Strive Tech: This Seattle-based company is rapidly growing in the athletic and military markets as a unique, multi-faceted monitoring system that integrates three systems in one. Founded around the idea that comfort leads to compliance and compliance allows for consistent data collection, Strive features smart compression clothing embedded with EMG sensors as well as measuring motion via GPS, accelerometer, magnetometer, and 3-Axis gyroscope.
The solution integrates the measurements in a cloud-based software that provides actionable insights and reporting via an app, web-based portal, and API. Strive is currently being used in the NCAA and NFL with use cases across all areas of performance including enhancing return-to-play protocols, injury prevention, athlete profile development, training load management, and peak performance.

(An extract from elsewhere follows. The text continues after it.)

Column: 42003_2026_10802_MOESM9_ESM.xlsx-tsOSVZ_e37vse42_results-Unnamed_11
Genes (1008): NIPAL3, EHHADH, FAHD2A, JAG1, CCR1, CRTC3, ADAMTS1, ZFYVE21, PRDM16, HTR3A, FAM234A, KCNJ10, PKIG, PGF, ELF1, UGP2, CRYM, NPEPL1, GNA12, LRRC18, PLOD1, C1QA, SLC29A3, ARHGAP30, CYP1B1, KLF15, MAVS, TIMP1, ADAMTS14, MGLL, GMPR, PIAS3, PARD3B, SPSB1, DDIT4L, COL5A3, ACSF2, EFNA1, SLC1A2, PARVA, EVA1C, PGGHG, MOXD1, MYT1, MYORG, ADGRD1, SNCAIP, CASKIN2, ABHD4, PRSS56, BRD8, SLC20A2, NID1, AOPEP, ID1, TIGIT, EDAR, LGMN, HEXD, HSPB8, CAT, PDE8A, LCP1, MAP6D1, ARHGAP29, BSCL2, IDH3G, SLC41A1, PRR32, FBXL7, PDP2, INKA2, KIFC2, DEPP1, SIRPA, FZD6, RBCK1, ITPR2, LRRC27, SOCS1, SASH3, CDC42EP1, ARHGEF3, EEF2K, KANK2, FREM2, PLA2G6, POMT2, HAVCR2, RASSF4, GUSB, DACT1, GLDN, BAALC, TRIL, KDM3A, NCF1, ART3, MYH9, HAUS4, VPS52, COL3A1, PON3, GLUL, CCL24, VCAM1, ANXA11, QSOX1, SDC2, GRAMD2B, CTSF, BCAS1, METAP1D, ANKRA2, HTRA3, PTPDC1, FERMT3, CMTM5, RAB34, ZNF385A, JAM3, CD82, PHGDH, ATP1B2, RBM5, SORL1, TINAGL1, TGFA, PDK4, DLL1, PARVG, TOX, ZNF467, CHKA, TTYH1, COL11A1, SALL1, PAFAH2, TFEB, SNED1, SEMA4A, CD84, ROM1, GLIS3, ANGPT2, SLC14A1, FAM181B, ABCC8, CD74, ATP6V1E2, PAMR1, GAMT, BICC1, WWTR1, TNFRSF14, ZBTB7B, CSPG5, IFTAP, ZNF37A, RAB31, CSAD, LCAT, IRX6, NCAN, KANK1, ATOH8, CSGALNACT1, TLR8, PLA1A, MRC2, CC2D2A, ABCD2, PLPP3, SLC15A4, NADSYN1, IRF5, RNF13, AQP9, LLGL1, CPQ, ZFP36L1, TCN2, SREBF1, PTTG1IP, PDGFB, DLX5, LGALS9, SYDE1, CD37, MMP14, KHDC4, NCKAP1L, RBM22, VASP, KIF19, KLHL5, DOCK2, RHOG, SARDH, LHFPL2, ATP10B, TTLL8, FAM117A, CTU2, NOTCH3, AJUBA, THUMPD2, SOX17, TMTC2, GRIK2, HPD, TINF2, PARP9, SETD9, IGSF11, PYGL, CSF1, DNAI1, RAC2, SLC13A5, WSCD1, ALOX5, DHX40, GBE1, ERF, TNC, CLU, ARID5A, SLC25A53, GPIHBP1, ZFC3H1, GALNT10, CHD1L, CA12, NHERF1, OGN, KCNN4, CHI3L1, RFX4, EFNB2, GLUD1, RADIL, PEPD, TNFSF8, ZNF474, BLNK, ARSK, PNP, KLF10, DNAJB2, BAG3, MID1IP1, STARD13, TRIT1, TCF7L1, RNASET2, CEP95, RARG, SUMF2, SAT1, TNFRSF17, PRODH, CPXM1, FGGY, EML6, MAML2, FCGR1A, MAP3K20, TNFRSF19, NDRG2, PTPRA, DMAC2, NPHP3, PLP1, SLC24A5, AEBP1, SLC7A8, TYRO3, NTAQ1, OSMR, GPAM, CBR3, SLC2A1, EPB41L2, GABBR1, TRIM9, ZHX2, GPX8, SLC17A8, POFUT3, FOXO3, DLX1, CREB3L4, TBX1, FIBP, CTSZ, SPART, SPARC, TNFRSF1A, LIF, MOB3B, RGS10, H6PD, TYROBP, RPE65, ITPRIPL2, RSRP1, TAL1, ANGPTL2, NR3C1, CSRP1, ABTB1, IFIH1, PLIN2, STK32C, ACTN1, TSPAN12, PRAG1, SLC25A18, PLS3, MAN1C1, CLDN11, MERTK, PMP22, S1PR3, SMOX, COL11A2, AFAP1L2, ALOX5AP, CERS2, ASAH1, ITGA2B, CHADL, NXN, HGF, ZNF395, DRC8, GM2A, PHYH, NTRK2, ARSB, ZNRF3, PINK1, GAS1, CNP, AOAH, TRPS1, SLC38A3, LUZP2, MICB, S1PR1, CROT, GABRA2, IQGAP2, EPHX2, ELP6, GPM6B, MBNL2, TLCD1, PRRX1, VEGFA, MAP3K1, CIART, DRC10, RAB7B, ABTB2, COL9A1, RANBP3L, PFKFB3, ROR1, B2M, S100A12, SLC2A12, MSI2, MS4A4A, CREB5, FKBP10, NCMAP, GHDC, TCIM, CITED4, IGFBP4, DGLUCY, EPB41L4A, NAALAD2, RAPGEFL1, PRG4, CHRNG, ARHGEF40, ITGBL1, DCAF11, USP45, FBXO8, MYH14, LRRC9, IL1B, TXNIP, HMG20B, IMPA2, VAX1, BNIP3, CST3, PER3, NFIA, LIMS2, RAMP1, IRF8, S100A13, TLR1, VEPH1, DUS2, MAGEB4, PGPEP1, INTU, IRF2, BTG2, PDGFRA, HSPB1, SGMS1, OLFML3, LFNG, PMP2, PLA2G3, CPT1A, GPX7, CD53, ENPP1, PLEKHG1, KLF2, TOMM40, GCA, FGF1, RNPEP, FAM221B, IRF2BP2, DRP2, F3, TTC21B, TLCD3A, TTC23, CREB3L2, LTBP3, DOCK5, STING1, TMT1A, PLD1, SLC4A4, SRPX, DGKA, EPHB4, ENPP2, KCNE4, EPHA2, ALDH9A1, LAMC1, PPIL3, CPAMD8, ECRG4, LENG8, GIMAP7, HK2, C1QL2, SLFN5, AQP5, GADD45A, C1QTNF3, PLA2G12A, ALPL, CARMIL1, CTHRC1, HPSE, CTU1, SNRNP70, HOPX, AHNAK, PLSCR1, RBP1, SOX13, SLC25A21, LRP4, MAL, NECTIN2, FGFR3, MAFF, CRB2, EEIG1, PSAP, P2RY6, ITPKB, TM6SF1, MRGPRE, DOCK1, PHKA1, CPLANE2, TRIM35, DNPH1, ARX, CXXC5, ETV4, SMOC1, TMEM88, RASD1, ADHFE1, ACER2, PPM1M, B3GLCT, YPEL4, RHOJ, ITGAL, ADARB2, OTUD7B, LITAF, ITGB4, IER2, VPS37B, GBP1, ACCSL, MT3, SLC24A4, CCDC8, SOX8, SLC9A9, SLCO2B1, SLC1A3, VSIR, PI16, DAP, IL11RA, MAPKAPK3, HSCB, SNX5, GMPR2, TSPAN15, S100A6, OLIG2, TNFRSF11B, SOX10, NINJ2, BMP7, KLF4, SPRY2, GPR137B, RLBP1, SP8, CDH20, TMEM132B, TMEM273, CX3CR1, SLCO1C1, BBS2, TAGLN2, ENTREP1, FSTL5, APPL2, DIPK1C, ELOVL2, HEPACAM, ANKFY1, SOX2, HNRNPL, SEPTIN2, DBI, MMP2, GNAT1, PUSL1, SEC16B, CTC1, MBD2, INPPL1, WIPF1, FADS1, BCAN, S100A7, OLIG1, CTNNA1, ARSA, ZBTB20, PTPN13, CNTFR, ARHGAP17, ABCD4, ADORA3, AIF1, INAVA, HR, SLC3A2, CHST14, RUBCNL, ASCL1, SLC16A12, TGFB1I1, UST, BEST1, APH1B, CYYR1, TRIM5, MTARC2, PLAT, PTPRC, GABRD, IRF3, OLFM2, TLN1, IRF1, SEMA5B, BCO1, INHBB, SEPTIN9, BMP2, NYNRIN, SLC15A2, NKX2-2, EDN1, ATP1A2, BMP4, CD86, ESR2, SLC25A29, ERVW-1, PSPH, PRKD2, CAVIN2, RIPOR3, ITGB5, NFKBIA, LAMB4, HHEX, RTL10, CA8, LAMP2, PLAAT3, GPRC5C, CFAP119, KLF9, DOCK6, CYBA, NOTCH2, TRIM16, SCD, TTYH2, STAB1, NPC2, TRIM56, FZD2, PDPN, LYN, LY86, ATP9B, GJA1, DLL3, PPDPF, RNF215, IGDCC4, GMPPA, APBB3, SLC39A1, PXDN, RELA, TP53I13, SLC4A2, PPT2, GALNT15, CRTAC1, PURA, HIGD1B, NT5E, MSN, MYLK3, EMID1, PLOD3, LGI4, IL6R, SP9, KAT2B, SHROOM4, SPI1, TMPRSS5, POLM, ARAF, NRBP2, PLA2R1, LACC1, COL6A1, DHRS3, PREX2, PODXL2, HEBP1, BRSK2, GATM, ABCA9, EEPD1, ZCCHC24, TJP2, HPS1, DUSP6, ID4, CSMD1, SLX4IP, CYTH4, NPL, COLEC12, TP53, AKNA, LPAR3, KCNQ4, TOM1L1, POU3F4, ADAM11, SDC4, PLSCR4, IGFBP3, PLEKHH3, VAMP5, SNX32, CUBN, OAF, MMP23B, MYRF, STK33, BMAL1, SRSF5, EDNRB, PPP1R3B, CHPT1, DAB2, POU2AF3, CFAP100, VWF, NAAA, CKB, HTRA1, RGS11, MTM1, MEF2D, NQO1, ADRB2, PRELID3A, SLC6A11, MTMR12, CD9, SAMD10, ITGA7, BCAM, LTBR, WDFY4, TSPAN33, SLC22A4, ANKRD37, ACYP2, MYO6, GDPD2, IL17B, TPP1, NPAS3, EFCAB7, CFAP74, GFAP, PROX1, TSC22D4, SNX3, ITM2C, TWSG1, QKI, ANGPT1, CATSPERG, SOX6, ETV5, SLC7A2, IL17RB, CSF1R, ARSG, NR1D2, LUC7L3, CLDN10, MFGE8, PXN, SPTBN5, SLC16A6, HES4, LRP5, PDLIM5, FCHSD1, PTPN14, ST8SIA5, GIMAP2, STX4, SLC2A8, MTR, ARL14, TNIP1, BTBD17, FUCA2, ROBO4, CDC14A, NOTCH4, EGLN3, CTNND1, P3H3, EGFL7, GAA, TIPE1, ADD3, AGPAT3, HCK, CD55, PTGES, ATOSB, NRARP, DDR1, SECISBP2, STC2, SMPD2, GAS2L1, PEAR1, PDGFRB, ANTXR1, S100A11, PLEKHG3, ABI3, SKAP2, TBX20, DDIT3, CCNL1, GRIN2C, PTPRZ1, TIMP3, ACP6, ADRA1A, PIK3IP1, S100A9, TNIP2, MEGF10, PPP1R3E, ILDR2, CACNA2D4, KCNA5, ITGAM, SLC8B1, SH3D19, TPPP2, ADPRH, TNFRSF1B, PHYKPL, NEK6, SELENOO, ACSS1, ALDH1L1, UGT8, OGT, ANOS1, AFG2A, GLT8D1, GSX1, LOC102724560, CTF1, RILPL2, FLI1, NFATC2, SNX1, EGR1, EGFR, ERAL1, BHLHE40, CHST3, ELP4, FA2H, GYG1, MAT2A, TREML1, PLEKHO2, CIMIP2B, TTC39C, SHARPIN, ARAP1, GPCPD1, CIB1, PDGFD, LCP2, HSPB6, LILRA6, TNK2, GLDC, ZBTB16, DDO, NFE2L2, ZFP36L2, ARHGAP12, EPAS1, NPY, SOX9, MAPK4, FZD4, CRB1, FLNC, DLX2, SPACA9, NEBL, SCPEP1, NR1D1, ACSL6, RGCC, SLC25A20, NEK7, MFSD1, VAMP3, FGFR2, COL4A1, ARHGAP42, C1orf56, TRIM47, CASTOR1, MXRA8, SH3GL3, CCN1, FNBP4, KCNN2, SEPTIN8, TMEM51, PTN, TTC29, RRAS, HBEGF, GPR146, ITGA9, LAMA1, CTSA, LMF2, LOXL3, DDIT4, P2RX4, SPATA6, ABHD3, MYO10, ATG7, IL4R, USP2, MMD2, UBA1, TMT1B, APBB1IP, EVI5, SAFB2, ATP13A4, NEIL1, NR2E1, ENPP6, BCL6B, P4HA1, CDK14, ETV1, PSORS1C2, NECAP2, CD99, PC, PKD2, SPAG17, PDGFRL, TTC8, ACADM, TMEM132C, RGS16, MECOM, FAM124A, BRINP2, GRN, DLL4, AP5Z1, PPP2R5A, GBGT1, ANXA5, C1QB, PXYLP1, PAQR8, SH3BP4, RASL12, ADGRG1, MFAP4, HADHB, DDB2, CACNG3, COX20, GLB1L, PEA15, TMBIM1, RARS2, CHD2, PXMP4, GSN, FJX1, ZNF512, RFTN2, PADI2, FBXO3, TLR4, AKAP12, SLC44A1, PSAT1, WIPI1, FCGR3A, METTL27, TSPO, PRR5L, HES1, OPTC, ENTPD3, EVC, COL6A2, RGS18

As mentioned earlier, the assessment of athletes requires a repeatable protocol; something reliable enough to give confidence that it will be sustainable over the course of a season. Some teams have elected to use a mixed environment of multiple systems, giving their athletes choices as to what they prefer and then pushing the data into an AMS system to show trends. None of the data is interchangeable, so you must interpret each system separately.
Choosing the Right System for Your Team or Training
Every system has pros and cons, along with different price points. Therefore, you should buy based on consistency of use, and not on power or potential. Some systems are designed for daily use, while some systems can be used a few times a week and still be very effective. Nearly every program has team software, but just about every system can also export the data and upload it to an AMS system.
Buy a physiological monitoring system based on consistency of use, not on power or potential. Share on XMonitoring should complement the decision-making involved in training programs and not replace the coach, as interpretation is everything. Monitoring athletes is now a staple in team training, and this guide should be enough to enable you to make the right choice in picking the right system.